§ **What is required**
Beneath this instruction is a block of data; output from it exactly the lines that run from the one containing "Homo sapiens, DrugCentral" through the one containing "1600014C10Rik 1700067K01Rik 4933434E20Rik", inclusive.

Collection entries:

■ ■ ■ ■ ■

norepinephrine
Homo sapiens, DrugCentral

Targets (12):
- DRD2 (dopamine receptor D2): pKi 5.89; gpcr
- ADRA2C (adrenoceptor alpha 2C): agonist; mechanism of action; pKi 7.2; gpcr
- ADRA1B (adrenoceptor alpha 1B): agonist; mechanism of action; pKi 4.69; gpcr
- ADRA2A (adrenoceptor alpha 2A): agonist; mechanism of action; pKi 7.18; gpcr
- ADRB3 (adrenoceptor beta 3): pKi 5.367; gpcr
- ADRA1D (adrenoceptor alpha 1D): agonist; mechanism of action; pKi 7.4; gpcr
- ADRA1A (adrenoceptor alpha 1A): agonist; mechanism of action; pKi 5.82; gpcr
- ADRB2 (adrenoceptor beta 2): agonist; mechanism of action; pKd 5.4; gpcr
- SLC6A3 (solute carrier family 6 member 3): pKi 5.071; transporter
- ADRA2B (adrenoceptor alpha 2B): pKi 6.48; gpcr
- DRD1 (dopamine receptor D1): pKd 4.3; gpcr
- ADRB1 (adrenoceptor beta 1): agonist; mechanism of action; pKi 6; gpcr
Organism: Mus musculus
Source: MSigDB 2026.2.Mm, Mammalian Phenotype Ontology

Members (1084):
1600014C10Rik 1700067K01Rik 4933434E20Rik Abcb1a Abi2 Abl2 Ache Actn4 Actr5 Adam10 Adamts3 Adcy1 Adcy3 Adgra2 Adgrb1 Adgrg1 Adh7 Aff3 Aga Ago2 Agpat1 Agt Agtpbp1 Agtr1a Agtr2
Ak7 Ak8 Akap13 Akt3 Aldh2 Alg10 Alg13 Alg3 Alx1 Ambra1 Anapc15 Ank2 Ankmy2 Anxa1 Ap3b1 Ap3m2 Ap4e1 Ap5z1 Apaf1 Apc Apc2 Aph1a Apoe App Aqp4
Arb2a Arfgef1 Arfgef2 Arhgap11a Arhgap33 Arhgap35 Arhgap5 Arhgef9 Arid1a Arid1b Arl2bp Arl6 Arnt Arnt2 Arsg Arx Ascl1 Asns Aspa Aspm Atat1 Atcay Atg5 Atp11a Atp1a2
Atp1a3 Atp1b1 Atp1b2 Atp1b3 Atp2b2 Atp6v0a1 Atp6v1b2 Atp7a Atp7b Atr Atrn Atxn1l Atxn2l Avp Axin1 B2m B4galt1 B4galt2 B9d1 B9d2 Bad Bag6 Basp1 Bbip1 Bbox1
Bbs1 Bbs2 Bbs4 Bbs5 Bbs7 Bcan Bcl2l11 Bcor Bdnf Bex3 Bhlhe22 Bicd2 Bid Bloc1s2 Bmi1 Bmp4 Bola2 Braf Brd2 Brinp1 Btg1 C1qa C3 Cab39 Cables1
Cacna1c Cacna2d2 Cacnb4 Cacng2 Cacng8 Cadm1 Caln1 Camk2a Camsap1 Camsap3 Canx Capza2 Car1 Carm1 Casp3 Casp6 Casp9 Cav1 Cbarp Ccdc39 Ccdc65 Ccdc85c Ccdc88a Cckar Ccnf
Ccno Ccser2 Cd247 Cd40lg Cd81 Cdh2 Cdk4 Cdk5 Cdk5r1 Cdk5rap2 Cdkn1b Cdkn2c Cdon Cecr2 Celsr2 Celsr3 Cenpa Cep135 Cep290 Cep55 Cep63 Cers2 Cers6 Cert1 Cetn2
Cfap43 Cfap54 Cga Cgn Chchd1 Chd7 Chl1 Chmp1a Chmp2b Chn1 Chn2 Chrm1 Chrna7 Chrnb2 Chtop Cir1 Cit Ckb Clcn2 Clcn3 Clcn7 Clip2 Cln3 Clock Clp1
Clptm1 Clstn3 Clxn Cmip Cnbp Cnga2 Cnga3 Cnr1 Cntn6 Cntnap2 Cntnap4 Col18a1 Col2a1 Col4a1 Col4a2 Copb2 Coq6 Coro1c Cpap Cpe Cpeb3 Cplx2 Cr1l Crebbp Creld1
Cripto Crkl Crmp1 Crtac1 Csf1 Csf1r Csk Csmd3 Csnk2a1 Cspg4 Cst3 Ctbp2 Ctnna2 Ctnnb1 Ctnnbip1 Ctsd Ctu1 Cul3 Cux2 Cxcr4 Cycs Cyp11b1 Dab1 Dag1 Dbn1
Dcc Dclk1 Dclk3 Dcx Ddr2 Ddx3x Dennd1a Det1 Dffa Dgcr8 Dgkb Dhcr7 Dhx35 Disc1 Disp1 Dkk1 Dlc1 Dlg3 Dlg4 Dlg5 Dlgap3 Dlx2 Dlx5 Dmd Dmrt3
Dmrta2 Dmxl2 Dnaaf2 Dnaaf3 Dnah5 Dnajc30 Dnmt3a Doc2a Dock3 Dpcd Dpysl4 Draxin Drd1 Drd2 Dscam Duox2 Dync1h1 Dync2i1 Dync2i2 Dync2li1 Dyrk1a E2f5 Ebf1 Ebf2 Ebf3
Echs1 Eef1d Efcab3 Efhc1 Efna2 Efna3 Efnb1 Egfr Egr1 Ehbp1 Ehmt1 Eid1 Eif2b5 Eif4ebp2 Eif4h Elp1 Elp2 Emg1 Eml1 Emsy Emx1 Emx2 Enah Enpp2 Epg5
Epha4 Ephb1 Ephb2 Epm2a Erbb3 Erf Esr1 Esr2 F3 Faah Fabp7 Faf2 Fbxo45 Fes Fezf1 Fezf2 Fgf10 Fgf13 Fgf2 Fgf8 Fgfr2 Fgfrl1 Fhod3 Filip1 Fkbp8
Fkrp Fmr1 Folh1 Folr1 Foxb1 Foxc1 Foxd1 Foxg1 Foxj1 Frs2 Fscn1 Fshr Fubp1 Fus Fuz Fyn Fzd3 Fzd9 Gabbr2 Gabra5 Gabrb3 Gal Galc Gap43 Gas2l2
Gatad2b Gba1 Gbx2 Gclm Gdf7 Gdi1 Gdpd3 Gfap Gh Ghr Ghrh Ghrhr Gli3 Glmn Gm2a Gm30731 Gm42742 Gmnc Gmppa Gnb1 Gnb1l Gng8 Gnpat Gnptab Got2
Gpr101 Gpr37 Gpr6 Gprin3 Gpt2 Grhl2 Gria2 Grin2b Grn Gsx1 Gsx2 Gt(ROSA)26Sor Gucy2d Gxylt1 H13 Hacd2 Hand1 Hap1 Hcar1 Hcfc1 Hcn4 Hdac2 Hdc Hes1 Hesx1
Hfe Hgsnat Hhat Hhex Hibch Hipk2 Hira Hivep2 Hmx3 Hnrnpa3 Hoatz Hpca Hprt1 Hsd11b1 Hsd17b2 Hsd17b3 Hsd17b7 Hsf1 Hsf2 Hspa5 Hspg2 Htra2 Htt Hydin Hyou1
Id2 Id4 Ift172 Ift43 Ift52 Ift88 Igf1 Igf2bp1 Igsf1 Il33 Il6 Il6st Immt Inpp4a Inpp5e Insm1 Insyn1 Ints15 Intu Ipo9 Iqsec2 Ireb2 Irs2 Isl1 Islr2
Itga6 Itpr3 Itsn1 Jakmip1 Jam3 Jhy Jun Junb Kalrn Kat2a Kat6b Katna1 Katnb1 Katnip Kcna1 Kcnj6 Kcnq2 Kcnq3 Kctd13 Kdm4b Kdm6a Kif14 Kif1b Kif20b Kif2a
Kif3b Kif4 Kif6 Kifbp Kirrel2 Kirrel3 Kiss1r Kit Kl Klf7 Klk8 Kmt2d Kptn L1cam Lamc1 Lats1 Lbr Ldlr Lef1 Lemd2 Lep Lgi1 Lhx1 Lhx2 Lhx3
Lhx4 Lhx5 Lhx6 Lhx8 Lias Lig4 Limk1 Lipt2 Llgl1 Lmnb1 Lmnb2 Lmo4 Lmx1a Lmx1b Lnx1 Lrfn2 Lrp1 Lrp2 Lrp6 Lrp8 Lrrc4b Lrrc56 Lrrk2 Lrrtm1 Lrrtm4
Lynx1 Lyst Lztfl1 Magee2 Magoh Man2b1 Man2c1 Manba Manf Maoa Map1b Map2 Map3k12 Mapk8ip3 Mapt Marchf7 Marcks Marcksl1 Mark2 Marveld1 Mast1 Matcap1 Maz Mbd1 Mbd5
Mboat7 Mbp Mcidas Mcph1 Mdh2 Mdk Mdm4 Mecom Mecp2 Med1 Men1 Mical1 Mid1 Minpp1 Mir124a-1 Mir124a-1hg Mir199a-2 Mir592 Mkks Mks1 Mlst8 Morc2a Mrpl3 Msi1 Msx1
Mt3 Mtf1 Mtor Mvp Mybphl Mycbp2 Mycn Myh10 Myo9a Myt1l Naa10 Naglu Napa Nbea Ncald Ncam1 Ncam2 Ncaph2 Ncoa6 Ncoa7 Ncor1 Ncor2 Nde1 Ndel1 Ndn
Ndst1 Ndufaf8 Ndufb5 Ndufs4 Nedd9 Nefl Nek1 Neurod1 Neurog2 Nfia Nfib Nfix Ngf Nhlrc1 Nipbl Nkx2-1 Nme7 Nmnat2 Nodal Nog Nos2 Nos3 Nosip Npas3 Npat
Npc1 Npm1 Npy1r Npy2r Nr2e1 Nr2f1 Nr4a2 Nr4a3 Nr5a1 Nr6a1 Nrdc Nrp1 Nrp2 Nsdhl Nsmce2 Nsmf Nsun2 Nsun5 Ntn1 Ntrk2 Numb Ocln Odad3 Olfm1 Olig1
Olig3 Omp Opa1 Ophn1 Opn4 Or10a4 Or51e2 Or55b10 Or8a1b Otc Otp Otx1 Otx2 Ovol2 Pacsin1 Pafah1b1 Pah Pak1ip1 Pantr2 Pard3 Park7 Patz1 Pax2 Pax3 Pax6
Pax8 Pcdh10 Pcdh19 Pcdh9 Pcgf1 Pcmt1 Pcnp Pcnt Pcp4 Pcsk6 Pdcd6ip Pde11a Pdhb Pdpk1 Pdzd8 Pdzk1 Peg3 Pex11b Pex13 Pex2 Pex5 Pex7 Pfdn1 Pfdn5 Pfn2
Pgap1 Phf21b Phf6 Phf8 Phgdh Pianp Pibf1 Pign Pigq Pik3r2 Pik3r4 Pink1 Pirb Pitx1 Pitx2 Pitx3 Pkd1 Pkmyt1 Pla2g6 Plaa Plaur Plcb1 Plp1 Plxna2 Plxna3
Plxna4 Plxnb2 Pogz Polb Pomgnt1 Pomgnt2 Pomk Pou1f1 Pou3f1 Pou3f2 Pou3f3 Pou4f1 Ppard Ppargc1a Ppil1 Ppm1l Ppp1r35 Ppp1r9b Ppp3ca Ppp4c Ppt1 Ppt2 Pqbp1 Prdm15 Prdm8
Prickle1 Prkab1 Prkn Prl Prnp Prok2 Prokr2 Prop1 Pros1 Prrc2b Prrt2 Prx Psap Psen1 Psph Ptbp2 Ptch1 Pten Pthlh Ptma Ptpn6 Ptpn9 Ptpra Ptprs Pura
Pycr2 Qki Qprt Rab10 Rab18 Rab39b Rad9a Rad9b Rala Ranbp1 Rasa3 Rax Rb1 Rbfox3 Rdh10 Reep1 Reln Rem2 Rere Rest Rexo1 Rfx4 Rgs2 Rims1 Rnd3
Rnf19a Robo1 Robo2 Rogdi Rora Rpgrip1l Rpl38 Rps7 Rsph9 Rtp1 Rxrg Rybp S1pr1 Sall1 Sardh Sass6 Scg5 Scn1a Scrib Scube1 Sdccag8 Sec23a Sema3a Sema3f Sema6a
Sema6b Sema7a Serac1 Serp1 Setd2 Setd5 Sf3b4 Sh2d3c Sh3kbp1 Sh3pxd2a Shank1 Shank3 Shh Shisa2 Shtn1 Sim1 Six1 Six3 Six6 Ski Slc12a6 Slc17a5 Slc17a6 Slc1a2 Slc1a4
Slc20a2 Slc25a1 Slc25a12 Slc25a20 Slc2a8 Slc30a3 Slc30a9 Slc33a1 Slc35b4 Slc38a8 Slc39a4 Slc40a1 Slc6a3 Slc6a4 Slc6a8 Slc9a6 Slitrk4 Slitrk5 Slx1b Slx4 Smad2 Smad5 Smarca1 Smarcb1 Smarcc1
Smg9 Smpd1 Smpd3 Snap25 Snx3 Socs7 Sod2 Sorcs2 Sox1 Sox10 Sox11 Sox2 Sox3 Sp4 Sp9 Spag17 Spag6l Spef2 Spg11 Spn Spock3 Spp1 Spta1 Sptan1 Sptb
Sptbn4 Srrm4 Ss18l1 Ssbp3 Sspo Ssr2 St8sia2 Stam Stambp Steep1 Ston2 Stxbp3 Sufu Susd4 Suz12 Svbp Syn1 Syngap1 Synpo Sytl4 Tafa2 Tafa5 Tal2 Taok1 Taok2
Tardbp Tbc1d7 Tbr1 Tbx19 Tbx20 Tbx6 Tcf20 Tcf4 Tcf7l1 Tcf7l2 Tcof1 Tctn1 Tdg Tdo2 Tenm2 Tent5c Tert Tet1 Tfap2a Tfap2e Tfg Tgds Tgif1 Thap11 Thoc2
Thoc6 Thra Thrb Tiam1 Tiprl Tlcd3b Tle5 Tlr3 Tmem108 Tmem138 Tmem151b Tmem161b Tmem67 Tmem94 Tnf Tnnc1 Tnr Togaram1 Top2b Tor1a Tph2 Tpst2 Tpx2 Traf6 Trappc9
Trh Trib2 Trim45 Trim67 Trim71 Trim9 Trio Trip6 Trp53bp2 Trp73 Trpc2 Tshr Tshz1 Tsku Tspan7 Ttc21b Ttl Ttll1 Tub Tuba1a Tubb2a Tubb2b Tubb3 Tubg1 Tulp3
Ubb Ube3a Ube3b Uchl5 Ucp2 Ulk4 Uqcc3 Urm1 Usb1 Usp14 Usp18 Usp22 Vac14 Vangl2 Vax1 Vcp Vegfa Vmn1r49 Vps13a Vps29 Vps35 Wasf1 Wdfy3 Wdr11 Wdr62
Wls Wnt1 Wnt4 Wwox Xpnpep1 Xpo4 Xrcc2 Xrcc4 Xrcc6 Ythdf1 Ywhae Ywhaz Zbtb18 Zbtb20 Zc3h14 Zdhhc13 Zdhhc17 Zdhhc5 Zdhhc7 Zdhhc9 Zeb1 Zfp423 Zfp503 Zfp521 Zfp597
Zg16 Zic2 Zic3 Zic5 Zmym2 Zmynd10 Zmynd11 Zranb1 Zswim6

Gene set: MP_ABNORMAL_FOREBRAIN_MORPHOLOGY
any structural anomaly of the anterior of the three primary divisions of the developing chordate brain or the corresponding part of the adult brain (in vertebrates, includes especially the cerebral hemispheres, the thalamus, and the hypothalamus and especially in higher vertebrates is the main control center for sensory and associative information processing, visceral functions, and voluntary motor functions)
Exact source: MP:0000783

■ ■ ■ ■ ■

§ **Answer to this problem**
Homo sapiens, DrugCentral

Targets (12):
- DRD2 (dopamine receptor D2): pKi 5.89; gpcr
- ADRA2C (adrenoceptor alpha 2C): agonist; mechanism of action; pKi 7.2; gpcr
- ADRA1B (adrenoceptor alpha 1B): agonist; mechanism of action; pKi 4.69; gpcr
- ADRA2A (adrenoceptor alpha 2A): agonist; mechanism of action; pKi 7.18; gpcr
- ADRB3 (adrenoceptor beta 3): pKi 5.367; gpcr
- ADRA1D (adrenoceptor alpha 1D): agonist; mechanism of action; pKi 7.4; gpcr
- ADRA1A (adrenoceptor alpha 1A): agonist; mechanism of action; pKi 5.82; gpcr
- ADRB2 (adrenoceptor beta 2): agonist; mechanism of action; pKd 5.4; gpcr
- SLC6A3 (solute carrier family 6 member 3): pKi 5.071; transporter
- ADRA2B (adrenoceptor alpha 2B): pKi 6.48; gpcr
- DRD1 (dopamine receptor D1): pKd 4.3; gpcr
- ADRB1 (adrenoceptor beta 1): agonist; mechanism of action; pKi 6; gpcr
Organism: Mus musculus
Source: MSigDB 2026.2.Mm, Mammalian Phenotype Ontology

Members (1084):
1600014C10Rik 1700067K01Rik 4933434E20Rik Abcb1a Abi2 Abl2 Ache Actn4 Actr5 Adam10 Adamts3 Adcy1 Adcy3 Adgra2 Adgrb1 Adgrg1 Adh7 Aff3 Aga Ago2 Agpat1 Agt Agtpbp1 Agtr1a Agtr2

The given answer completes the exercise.